filtered-Reactions.tbl (DriesClose/Validation-PaRMMoSaHN): gluconeogenesis III
Organism: an organism or community that the file does not name
19 reactions and 11 genes.

- Pyruvate + ATP + H2CO3 → Phosphate + H+ + ADP + Oxaloacetate in the cytosol. Pyruvate:carbon-dioxide ligase (ADP-forming) (EC 6.4.1.1), encoded by EABAIN_03340. KEGG R00344; MetaNetX MNXR102391.
- 2-Phospho-D-glycerate ⇌ H2O + Phosphoenolpyruvate in the cytosol. 2-phospho-D-glycerate hydro-lyase (phosphoenolpyruvate-forming) (EC 4.2.1.11), encoded by EABAIN_01580 or EABAIN_03285. KEGG R00658; MetaNetX MNXR97932.
- H2O + D-fructose-1,6-bisphosphate → Phosphate + D-fructose-6-phosphate in the cytosol. D-Fructose-1,6-bisphosphate 1-phosphohydrolase (EC 3.1.3.11), encoded by EABAIN_01480. KEGG R00762; MetaNetX MNXR106670.
- D-glucose-6-phosphate ⇌ D-fructose-6-phosphate in the cytosol. D-glucose-6-phosphate aldose-ketose-isomerase (EC 5.3.1.9), encoded by EABAIN_11900. KEGG R00771; MetaNetX MNXR106678.
- beta-D-Glucose 6-phosphate ⇌ D-fructose-6-phosphate in the cytosol. beta-D-Glucose 6-phosphate ketol-isomerase (EC 5.3.1.9), encoded by EABAIN_11900.
- D-fructose-1,6-bisphosphate ⇌ Glycerone-phosphate + Glyceraldehyde3-phosphate in the cytosol. D-fructose-1,6-bisphosphate D-glyceraldehyde-3-phosphate-lyase (glycerone-phosphate-forming) (EC 4.1.2.13, 4.1.2.7), encoded by EABAIN_10665. KEGG R01068; MetaNetX MNXR99459.
- Glyceraldehyde3-phosphate ⇌ Glycerone-phosphate in the cytosol. D-glyceraldehyde-3-phosphate aldose-ketose-isomerase (EC 5.3.1.1), encoded by EABAIN_06045. KEGG R01015; MetaNetX MNXR104918.
- Sedoheptulose 1,7-bisphosphate ⇌ Glycerone-phosphate + D-Erythrose4-phosphate in the cytosol. Sedoheptulose 1,7-bisphosphate D-glyceraldehyde-3-phosphate-lyase (EC 4.1.2.13, 4.1.2.7), encoded by EABAIN_10665. KEGG R01829; MetaNetX MNXR99461.
- D-fructose-1-phosphate ⇌ Glycerone-phosphate + D-Glyceraldehyde in the cytosol. D-Fructose 1-phosphate D-glyceraldehyde-3-phosphate-lyase (EC 4.1.2.13, 4.1.2.7), encoded by EABAIN_10665. KEGG R02568; MetaNetX MNXR99460.
- 1,6-di-O-phosphonato-beta-D-fructofuranose ⇌ Glycerone-phosphate + Glyceraldehyde3-phosphate in the cytosol. beta-D-fructose-1,6-bisphosphate D-glyceraldehyde-3-phosphate-lyase (glycerone-phosphate-forming) (EC 4.1.2.13, 4.1.2.7), encoded by EABAIN_10665.
- Phosphate + NAD + Glyceraldehyde3-phosphate ⇌ H+ + NADH + 1,3-Bisphospho-D-glycerate in the cytosol. D-Glyceraldehyde-3-phosphate:NAD+ oxidoreductase(phosphorylating) (EC 1.2.1.12), encoded by EABAIN_02735 or EABAIN_12315. KEGG R01061; MetaNetX MNXR100040.
- ATP + 3-Phosphoglycerate ⇌ ADP + 1,3-Bisphospho-D-glycerate in the cytosol. ATP:3-phospho-D-glycerate 1-phosphotransferase (EC 2.7.2.3), encoded by EABAIN_01415. KEGG R01512; MetaNetX MNXR102538.
- H2O + DPG → Phosphate + 2 H+ + 3-Phosphoglycerate in the cytosol. 2,3-bisphospho-D-glycerate 2-phosphohydrolase (EC 5.4.2.11, 3.1.3.13), encoded by EABAIN_01905.
- 2-Phospho-D-glycerate ⇌ 3-Phosphoglycerate in the cytosol. 2-Phospho-D-glycerate 2,3-phosphomutase (EC 5.4.2.11, 3.1.3.13), encoded by EABAIN_01905. KEGG R01518; MetaNetX MNXR102547.
- D-glucose-6-phosphate ⇌ beta-D-Glucose 6-phosphate in the cytosol. alpha-D-Glucose 6-phosphate ketol-isomerase (EC 5.3.1.9), encoded by EABAIN_11900.
- 3-Phospho-D-erythronate ⇌ H2O + Phosphoenol-4-deoxy-3-tetrulosonate in the cytosol. 3-Phospho-D-erythronate hydro-lyase (EC 4.2.1.11), encoded by EABAIN_01580 or EABAIN_03285. KEGG R04206; MetaNetX MNXR108733.
- 6-O-phosphonato-alpha-D-glucopyranose ⇌ 6-O-phosphonato-beta-D-fructofuranose in the cytosol. alpha-D-Glucose 6-phosphate ketol-isomerase (EC 5.3.1.9), encoded by EABAIN_11900.
- H2O + 1,6-di-O-phosphonato-beta-D-fructofuranose → Phosphate + 6-O-phosphonato-beta-D-fructofuranose in the cytosol. beta-D-Fructose 1,6-bisphosphate 1-phosphohydrolase (EC 3.1.3.11), encoded by EABAIN_01480.
- H2O + 1,6-di-O-phosphonato-beta-D-fructofuranose → Phosphate + D-fructose-6-phosphate in the cytosol. Fructose-bisphosphatase (EC 3.1.3.11), encoded by EABAIN_01480.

◆ ◆ ◆ ◆

Among the lines of the material, some contain the string "bisphosphate". State how many, and nothing more.

5